Does the bill have enough enforcement capability?
It wanted a requirement that private auditors would have to sign NDAs, and it even floated the idea of giving business a private right of action if those NDAs were violated. The organization also wanted to bar municipalities from conducting subsequent audits for five years on any company that is investigated and was found to be compliant. And it felt that the $1,000 fine is not enough to deter illegal practices.
But Kevin Bommer, executive director of the Colorado Municipal League, said his organization stepped in to assert that legislators can’t tell city governments how often they do audits under the home-rule provisions of the state constitution. He also questioned why the state would consider imposing the use of NDAs on other governments, and he said he believes the final bill proposal reflects that while businesses use the term “trigger audits,” there remains a dearth of evidence that they are happening.
“If we could address the confidentiality issues and that could be done with state legislation, you don’t have to deal with home-rule issues,” Bommer said after the Sept. 25 task force meeting that forwarded the bill proposal.

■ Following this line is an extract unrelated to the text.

Column: pwad039_suppl_supplementary_tables.xlsx-Table_S7-Table_S7_List_of_proteins_annotated_in_aging-associated_serum_proteins
Genes (1496): ABHD14A ABL1 ABL2 ACACB ACAN ACAP2 ACBD7 ACP1 ACP5 ACYP2 ADA2 ADAM11 ADAMTS13 ADAMTS3 ADAMTS4 ADAMTS5 ADAMTS6 ADGRF1 ADGRF5 ADGRG5 ADH1B ADH4 ADM ADPGK ADSS1 ADSS2 AFP AGER AGFG1 AGR2 AGRP AHSG AIFM1 AKR1A1 AKT1 AKT2 ALCAM ALDOA ALDOC ALKAL2 ALOX15B AMBN AMELX AMY1A ANAPC10 ANAPC7 ANGPT1 ANGPT4 ANGPTL4 ANGPTL8 ANOS1 ANP32A ANP32B ANXA1 ANXA2 APBB1 APBB3 APLP2 APMAP APOB APOE APOF APOL1 APP ARFGAP2 ARFIP2 ARHGAP1 ARHGAP25 ARHGAP30 ARHGAP5 ARHGDIB ARHGEF1 ARHGEF10 ARHGEF25 ARL1 ARL11 ARL3 ARPP19 ARRDC3 ARSB ARSK ART3 ART4 ARTN ASAH1 ASAH2 ASCC1 ASGR2 ASIC4 ASIP ASL ASPH ASPN ATAD1 ATF6 ATG7 ATP1A1 ATP1B2 ATP5F1B AURKA AURKB AXIN2 AZGP1 B3GAT3 B3GNT2 B3GNT8 B4GALT1 B4GALT3 B4GALT7 BAG4 BAGE3 BCAN BCL2A1 BDNF BDP1 BGLAP BGN BID BIN1 BIRC5 BMP10 BMP6 BMP7 BMX BOC BPGM BPI BPNT2 BRD1 BST1 C11orf68 C14orf180 C14orf93 C17orf67 C1QBP C1QC C1QTNF1 C1QTNF3 C1QTNF5 C1RL C1orf56 C2orf66 C3 C3orf18 C3orf52 C4A C5orf15 C5orf63 C6 C6orf89 C8A C9 CA10 CA3 CA6 CACNA2D3 CALB1 CALCA CAMK1D CANT1 CAPN2 CAPN3 CARS1 CARTPT CASP2 CASP3 CAST CAT CAV2 CBFB CBL CBLN1 CBLN4 CBR1 CBS CBX5 CCDC126 CCDC80 CCL1 CCL11 CCL13 CCL14 CCL16 CCL17 CCL19 CCL21 CCL22 CCL23 CCL25 CCL27 CCL28 CCL3 CCL5 CCL7 CCM2 CCN1 CCN4 CCNB1IP1 CCPG1 CD163 CD177 CD2 CD209 CD226 CD34 CD36 CD3E CD4 CD47 CD5 CD55 CD58 CD59 CD63 CD70 CD8B CD93 CD96 CDC42 CDC42BPB CDH12 CDH15 CDH3 CDH5 CDH7 CDHR1 CDHR3 CDK2AP1 CDK5 CDK8 CDKN2B CDNF CDON CDSN CDY1 CEACAM1 CEL CELA2A CELF2 CEMIP2 CEP57 CFC1 CFI CFP CGA CGB2 CHAD CHCHD10 CHCHD2 CHEK1 CHGA CHGB CHI3L1 CHI3L2 CHIT1 CHP1 CHRD CHRDL1 CHST11 CHST14 CHST15 CHST5 CHST9 CIAO2A CILP CIRBP CISD2 CKB CLEC11A CLEC12A CLEC14A CLEC2L CLEC4M CLIC5 CLINT1 CLK2 CLMP CLN5 CLPS CLPSL2 CLSTN3 CNTFR CNTN2 CNTN5 COA3 COCH COG8 COL11A2 COL15A1 COL18A1 COL1A1 COL28A1 COL8A1 COLEC10 COLEC12 COMMD1 COPS2 COX4I2 COX6C COX7A1 CPA2 CPA4 CPNE1 CPXM1 CREB3L4 CREBBP CRHBP CRIM1 CRISP2 CRISP3 CRK CRKL CROT CRP CRYBB2 CRYZL1 CSDC2 CSDE1 CSF2RB CSK CSMD2 CSNK1D CSNK2A1 CSPG4 CSRP2 CSRP3 CST6 CST8 CT55 CTBS CTCF CTRB1 CTRC CTSA CTSF CTSH CTSO CTSS CTSV CTSZ CUL4B CUZD1 CXCL1 CXCL10 CXCL11 CXCL13 CXCL14 CXCL16 CXCL8 CXCL9 CYB5A CYB5R3 CYCS CYP3A4 CYTH2 CYTH4 DAG1 DAPK2 DBNL DCBLD2 DCK DCN DCP1A DCTN2 DCTPP1 DDX39B DEFB1 DEFB103A DEFB106A DEFB107A DEFB112 DEFB116 DEFB119 DEFB123 DEFB128 DEFB134 DES DGCR2 DGCR6 DGKB DHFR DHX58 DHX9 DIABLO DIMT1 DIRAS3 DKK1 DKK4 DLK1 DNAJB11 DNAJB12 DNAJB2 DNAJC10 DNAJC17 DNAJC19 DOK2 DPEP2 DPP10 DPT DPY30 DPYSL3 DRGX DSC2 DSC3 DSG1 DSG2 DTX3L DUSP4 DYNAP DYRK3 ECE1 ECRG4 EDA EDA2R EDC4 EDN2 EFNA3 EFNA4 EFNB1 EFNB2 EFNB3 EGF EGFR EHD4 EHMT2 EIF1AD EIF2B1 EIF3G EIF3J EIF4EBP2 EIF5 EIF5A ELAPOR1 ELAVL1 ELK3 ELL2 ELMO1 EMC1 EMC4 EMID1 EMILIN3 ENG ENO2 ENOX2 ENPP5 ENPP7 ENTPD1 EPHA10 EPHA2 EPHA5 EPHB6 EPO EPS15L1 ERAP1 ERAP2 ERBB3 EREG ERH ERLEC1 ERLIN1 ERO1B ERP44 ESAM ESM1 ETNK1 EVI2B EVPL EWSR1 EXTL2 F10 F2 F3 F8 FABP1 FAM151A FAM163A FAM163B FAM174A FAM174B FAM177A1 FAM209B FAM20A FAM20B FAM234B FAM24B FAM3B FAM3D FAS FBLN1 FBP1 FBXO3 FCAR FCER2 FCGR1A FCGR2A FCGR2B FCGR3B FCMR FCN2 FCRL1 FCRL4 FGA FGF5 FGF6 FGF7 FGF8 FGR FHIT FJX1 FKBP14 FKBP2 FKBP6 FKBP7 FLNA FLRT2 FLRT3 FLT3 FNDC4 FNDC5 FRZB FSTL3 FUT5 FUT9 GABARAPL1 GABARAPL2 GALNT2 GALNT3 GALP GAS1 GBP6 GCA GCG GCK GCNT1 GCNT2 GDF11 GDF15 GDF5 GEM GET3 GFRA1 GFRAL GFUS GGA1 GGA3 GH1 GHR GHRL GJD2 GLCE GLO1 GLRX2 GLTPD2 GMFG GNAI3 GNGT2 GNLY GNPNAT1 GNPTG GNRH2 GNS GOLM1 GOLM2 GOSR1 GOT1 GP1BA GPC1 GPC5 GPC6 GPD1L GPHA2 GPI GPLD1 GPNMB GPR135 GPR26 GPX7 GRB14 GRB2 GREM2 GRID2 GRN GRPEL1 GSKIP GSTA3 GSTA4 GSTK1 GSTO1 GSTP1 GTF2I GUCA2B GXYLT1 GZMB GZMM H1-10 H2AC25 H6PD HAPLN1 HAVCR1 HAVCR2 HCAR2 HDGFL2 HDLBP HEPHL1 HERC1 HERC4 HERC5 HGF HIF1A HINT1 HJV HK1 HK2 HMG20A HMGB2 HMGCS1 HMGN1 HMOX2 HNRNPA2B1 HNRNPAB HNRNPC HNRNPDL HNRNPM HP HPGD HS3ST3A1 HS6ST1 HS6ST2 HSD17B1 HSD17B10 HSD17B14 HSPA6 HTATIP2 HTN1 HTRA2 HYAL1 IBSP ICAM4 ICOS IDUA IER3IP1 IFNA10 IFNA14 IFNA5 IFNGR2 IGDCC3 IGDCC4 IGF1 IGFBP1 IGFBP3 IGFBP6 IGFBP7 IGFL3 IGFL4 IGFLR1 IGLL1 IGLON5 IGSF11 IL11 IL13RA1 IL15RA IL17A IL17RA IL17RC IL17RD IL18BP IL19 IL1A IL1R2 IL1RN IL22RA2 IL23R IL25 IL27RA IL2RB IL31 IL33R IL34 IL36G IL36R IL37 IL3RA IL5RA IL6 IL6ST IL9 ILF3 ING1 INHBA INHBC INPP5E INSL3 INSR IQCF1 ISCU ISL1 ISLR2 IST1 ITGA1 ITGA5 ITGAV ITGB7 ITIH1 ITIH5 ITM2A ITM2C ITPRIPL1 JAM3 JPH1 JUN KCNA10 KCNE5 KCNF1 KCNG4 KCNIP1 KCTD5 KDR KEL KIAA0040 KIAA0319L KIAA2013 KIR2DS2 KIR3DL2 KIRREL3 KIT KITLG KLK12 KLK15 KLK3 KLK4 KLK7 KLK8 KLRC1 KLRC3 KMT5C KPNA4 KRT18 KRT20 KRTDAP L1CAM LAG3 LAIR1 LAMA1 LAMC2 LAMP3 LARGE1 LCK LCT LDHB LEPR LGALS1 LGALS2 LGALS4 LGALS7 LGALS9 LGMN LHB LIFR LILRA4 LILRA5 LILRB1 LILRB2 LILRB4 LILRB5 LINGO1 LIPN LMAN2 LMOD1 LOC102724197 LONP1 LPCAT2 LPO LRFN1 LRIG3 LRIT3 LRP1 LRP8 LRPAP1 LRPPRC LRRC15 LRRC37A2 LRRK2 LRRTM2 LSAMP LST1 LTA LTBP4 LTBR LTF LYG1 LYN M6PR MADCAM1 MAGEA10 MAGEB10 MAGI2 MAN1A2 MAN1B1 MANBA MANEA MANSC1 MANSC4 MAP2K1 MAP3K3 MAP3K7 MAPK1 MAPK13 MAPK14 MAPK3 MAPK8 MAPKAPK3 MAPKAPK5 MASP1 MATK MATN4 MAZ MB MBD4 MBL2 MCEMP1 MCF2L MCFD2 MCTS1 MDK MED1 MET MFAP2 MFAP4 MFAP5 MFGE8 MGA MGAT4B MIA MICALL2 MICB MINAR1 MINPP1 MLN MLYCD MMP10 MMP12 MMP13 MMP2 MMP9 MMRN2 MOB1A MPL MPO MPP7 MPST MPZ MRAP2 MRC1 MRC2 MRM3 MRPL34 MSMB MSMP MSR1 MSRB3 MSTN MT1F MTFR1 MTHFS MTMR1 MTPAP MUSK MXRA7 MXRA8 MYBPC1 MYC MYCT1 MYOM2 MYORG MYSM1 MYZAP NAAA NAALAD2 NAB1 NADK NAGPA NAMPT NAT1 NBL1 NCAM1 NCAM2 NCMAP NCR2 NCR3LG1 NDC80 NDST1 NDUFAF8 NDUFB11 NDUFB4 NDUFV2 NECTIN2 NEGR1 NELL2 NEO1 NET1 NFASC NFU1 NGFR NID1 NISCH NLGN4X NLRP4 NMB NOTCH1 NOTUM NOVA1 NPC2 NPDC1 NPFF NPIPB3 NPPA NPPB NPS NPTX2 NPW NR1D2 NR1H2 NR4A1 NRCAM NRG2 NRXN1 NRXN3 NSDHL NSF NSG1 NSG2 NTF3 NTN1 NTN4 NTRK3 NUDC NUDT12 NUDT16L1 NUDT8 NUDT9 NXF1 NXT1 OAF OBP2A OBP2B ODC1 OLFML3 OMD OPRPN ORC6 OTUB2 P2RX6 P4HA1 PABPC3 PABPC4 PAFAH1B2 PAICS PAIP1 PAK3 PAK4 PAM PAPPA PAPSS1 PARVA PATE1 PAXIP1 PC PCBD1 PCBP1 PCDH10 PCDHA4 PCDHAC2 PCDHB10 PCDHB2 PCDHB4 PCOLCE PCSK1 PCYOX1L PDCD5 PDE2A PDE4D PDE7A PDGFA PDGFB PDGFD PDIA5 PDLIM4 PDRG1 PDXK PEAR1 PENK PEX14 PFDN5 PGK1 PGK2 PGLYRP1 PGRMC1 PGRMC2 PI15 PIANP PIGR PIK3C2A PIK3CA PIK3CG PIN4 PIP4K2A PIR PITPNA PITPNB PKD2 PLA2G12B PLA2G2A PLA2G2C PLAU PLAUR PLBD1 PLCG1 PLD3 PLG PLOD2 PLOD3 PLXNA1 PLXNB2 PLXNC1 PMEL PMEPA1 POFUT1 POFUT2 POFUT3 POGLUT1 POGLUT3 POLR1C POMC POSTN PPARA PPBP PPIH PPIL2 PPM1A PPP1R3B PPP2R3A PPT1 PPY PRB4 PRCP PRDM4 PRELP PRG3 PRKAA1 PRKACA PRKAR1B PRKCA PRKCB PRKCZ PRKN PRL PRLH PRLR PROC PRPF6 PRPSAP1 PRRG1 PRSS1 PRSS2 PRSS22 PRTN3 PSAPL1 PSD PSD2 PSG2 PSG3 PSG4 PSG5 PSG6 PSMA1 PSMA2 PSMA6 PSMB5 PSMD11 PSMD7 PSME1 PSME3 PTCHD3 PTEN PTGDS PTGFRN PTH PTHLH PTK6 PTN PTP4A2 PTPN1 PTPN11 PTPN4 PTPN7 PTPRD PTPRH PTPRR PTPRS PTPRU PUS1 PVRIG PXYLP1 PYDC1 PYGL PYY QPCT QSOX1 QSOX2 RAB26 RAB27A RAB35 RACGAP1 RAD23B RAD51 RAD51D RAET1E RANBP3 RAP1GDS1 RARRES1 RASA1 RB1 RBBP5 RBFOX2 RBM23 RBM3 RBM39 RCAN1 RCN2 RDH16 RECQL REG4 RELB RELL2 RET RETN RETSAT REXO2 RFESD RFNG RGMA RGMB RGS18 RGS19 RHOA RHOD RHOG RIC3 RIDA RIPK2 RLBP1 RMDN1 RMDN3 RNASE1 RNASE4 RNASE6 RNF128 RNF43 RNF8 ROBO1 ROBO2 ROCK2 ROR1 ROR2 RPLP2 RPN1 RPS27A RPS3A RPS4X RPS7 RRM1 RRM2B RSPO3 RSPO4 RSRP1 RTBDN RTN4R RUFY1 S100A11 S100A12 S100A13 S100A4 S100A6 S100A9 SAP30 SATB1 SAXO6 SCARA3 SCARB2 SCARF2 SCG2 SCG3 SCGB1C1 SCGB1D2 SCGB2A1 SCIN SCN2B SCO1 SCP2D1 SCUBE1 SDF2L1 SEC13 SECTM1 SEL1L2 SELENOS SELL SELP SELPLG SEMA3A SEMA3B SEMA3E SEMA6A SEMA7A SEMG2 SERAC1 SERPINA10 SERPINA12 SERPINA4 SERPINA6 SERPINA9 SERPINC1 SERPINE1 SERPINF1 SERPINF2 SERPING1 SF1 SF3B4 SFRP1 SFRP2 SFTPC SGCB SGTA SH2D1A SH3BP2 SHC1 SHC2 SHISA3 SIAE SIGIRR SIGLEC11 SIGLEC12 SIGLEC7 SIGLEC9 SIRPB2 SIRT2 SIRT5 SKIL SKP1 SLAMF1 SLAMF8 SLC14A1 SLC14A2 SLC22A16 SLC26A11 SLC35G2 SLC4A8 SLC5A5 SLC5A8 SLC6A14 SLC6A16 SLITRK4 SLITRK5 SLURP1 SMAD2 SMAD4 SMAP1 SMC3 SMIM9 SMOC1 SNCA SNORC SNRPA SNU13 SNX17 SNX4 SNX8 SOCS3 SOD2 SORBS3 SPARC SPARCL1 SPAST SPATA20 SPATA9 SPG21 SPINK13 SPINK5 SPINK6 SPINT1 SPINT2 SPINT3 SPOCK1 SPOCK2 SPOCK3 SPON1 SPSB1 SPTLC1 SRSF6 SRSF7 SSB SSMEM1 SSR1 SSRP1 SST SSU72 ST3GAL1 ST3GAL6 ST6GAL1 ST6GALNAC1 ST6GALNAC6 ST8SIA4 ST8SIA6 STAP1 STAR STAT1 STAT3 STC1 STIP1 STK16 STK17B STMN2 STMN3 STMN4 STOM STX1B STX2 STX6 STX8 SULF2 SUMF1 SUMO3 SUN3 SUN5 SURF1 SVEP1 SYNE2 SYT11 SYT17 SYT2 SYT3 SYT7 TAC1 TAC3 TAFA4 TAFA5 TAPBP TAX1BP3 TBCA TBCE TBX22 TBXAS1 TDP1 TEAD4 TEK TENM4 TESC TEX29 TF TFF1 TFF2 TFF3 TFPI TFPI2 TFRC TGFA TGFB1 TGFB2 TGFB3 TGFBI THBS2 THBS3 THPO THSD1 THSD7A THYN1 TIE1 TIMP4 TINAGL1 TIRAP TLN2 TLR1 TLR2 TLR4 TMED10 TMEM132A TMEM132B TMEM132C TMEM132D TMEM190 TMEM70 TMEM87B TMEM9 TMIE TMPO TMPRSS11A TMPRSS15 TNC TNFAIP6 TNFRSF10D TNFRSF11A TNFRSF11B TNFRSF19 TNFRSF1A TNFRSF1B TNFRSF4 TNFRSF6B TNFSF13B TNFSF15 TNFSF4 TNNI3 TNR TNS4 TNXB TOLLIP TOM1L1 TOP1 TOR1AIP1 TP53I11 TPPP2 TPSB2 TPST1 TPST2 TPT1 TRA2B TRAF4 TRAT1 TREM1 TREML2 TREML4 TSG101 TST TTC17 TTC9B TTL TTN TWF1 TWSG1 TXNDC5 TXNIP TXNRD1 TYK2 TYRO3 UBB UBC UBE2G2 UBE2I UBE2J1 UBE2J2 UBQLN4 UBXN4 UCK2 UCMA UFC1 UFM1 UGP2 UGT1A6 UGT2A1 UNC13A UNC5A UNC5C UQCRB VAMP5 VAMP8 VAPA VAPB VARS1 VAV3 VCY VEGFA VEGFC VEGFD VIT VPS29 VRK1 VTI1B VTN WDR1 WFDC13 WFDC2 WFDC3 WFIKKN1 WFIKKN2 WNK3 XCL1 XPNPEP1 XXYLT1 YWHAB YWHAQ YWHAZ ZAP70 ZHX3 ZNF18 ZNF23 ZNF276 ZNF334 ZNRF4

Vorndran said she was particularly disappointed that the five-year audit pause was not included in the bill, as that is the biggest problem for businesses who are constant targets of these third-party audits. In fact, she asserted, those audits seem to target such a limited number of companies repeatedly that it leads to noncompliance with state and local tax laws among firms that know they’re less likely to be targeted.
“It is a punitive practice,” she said of the triennial audits of previously noncompliant firms, which some local finance officials acknowledged to the task force as a common practice. “Once you get in the audit cycle, you will get audited again.”
Also coming: A new task force on improving SUTS usage
The need for compliance with the state’s byzantine sales-tax structure — the overlap of municipal and special districts charging different rates creates about 700 different taxing districts statewide — is a reason legislators launched the SUTS system in 2020. Businesses that ship goods remit taxes based on the location of the customer who receives the products, and the SUTS database allows them a one-stop option of determining all taxes they must pay and then sending them to the state to distribute to local governments.
However, use of the system by businesses, particularly smaller ones, remains low, and state officials fear that means that many firms, rather than choosing to remit taxes individually to all governments to which they owe them, are just not paying taxes. And a letter that the task force approved to send last week aims to address that.
The letter directs the revenue department, which oversees SUTS, to convene a group of stakeholders to study businesses’ use of the centralized filing portal and recommend improvements that would boost its use. The task force — composed of government officials, businesses and tax practitioners — would look at areas such as potentially cumbersome user requirements and functionality gaps.
The task force is expected to begin meeting this month and work through next spring. It then is expected to recommend upgrades in to the legislatively created SUTS Simplification Task Force in time for it to consider possible fixes that could be made in the 2026 session.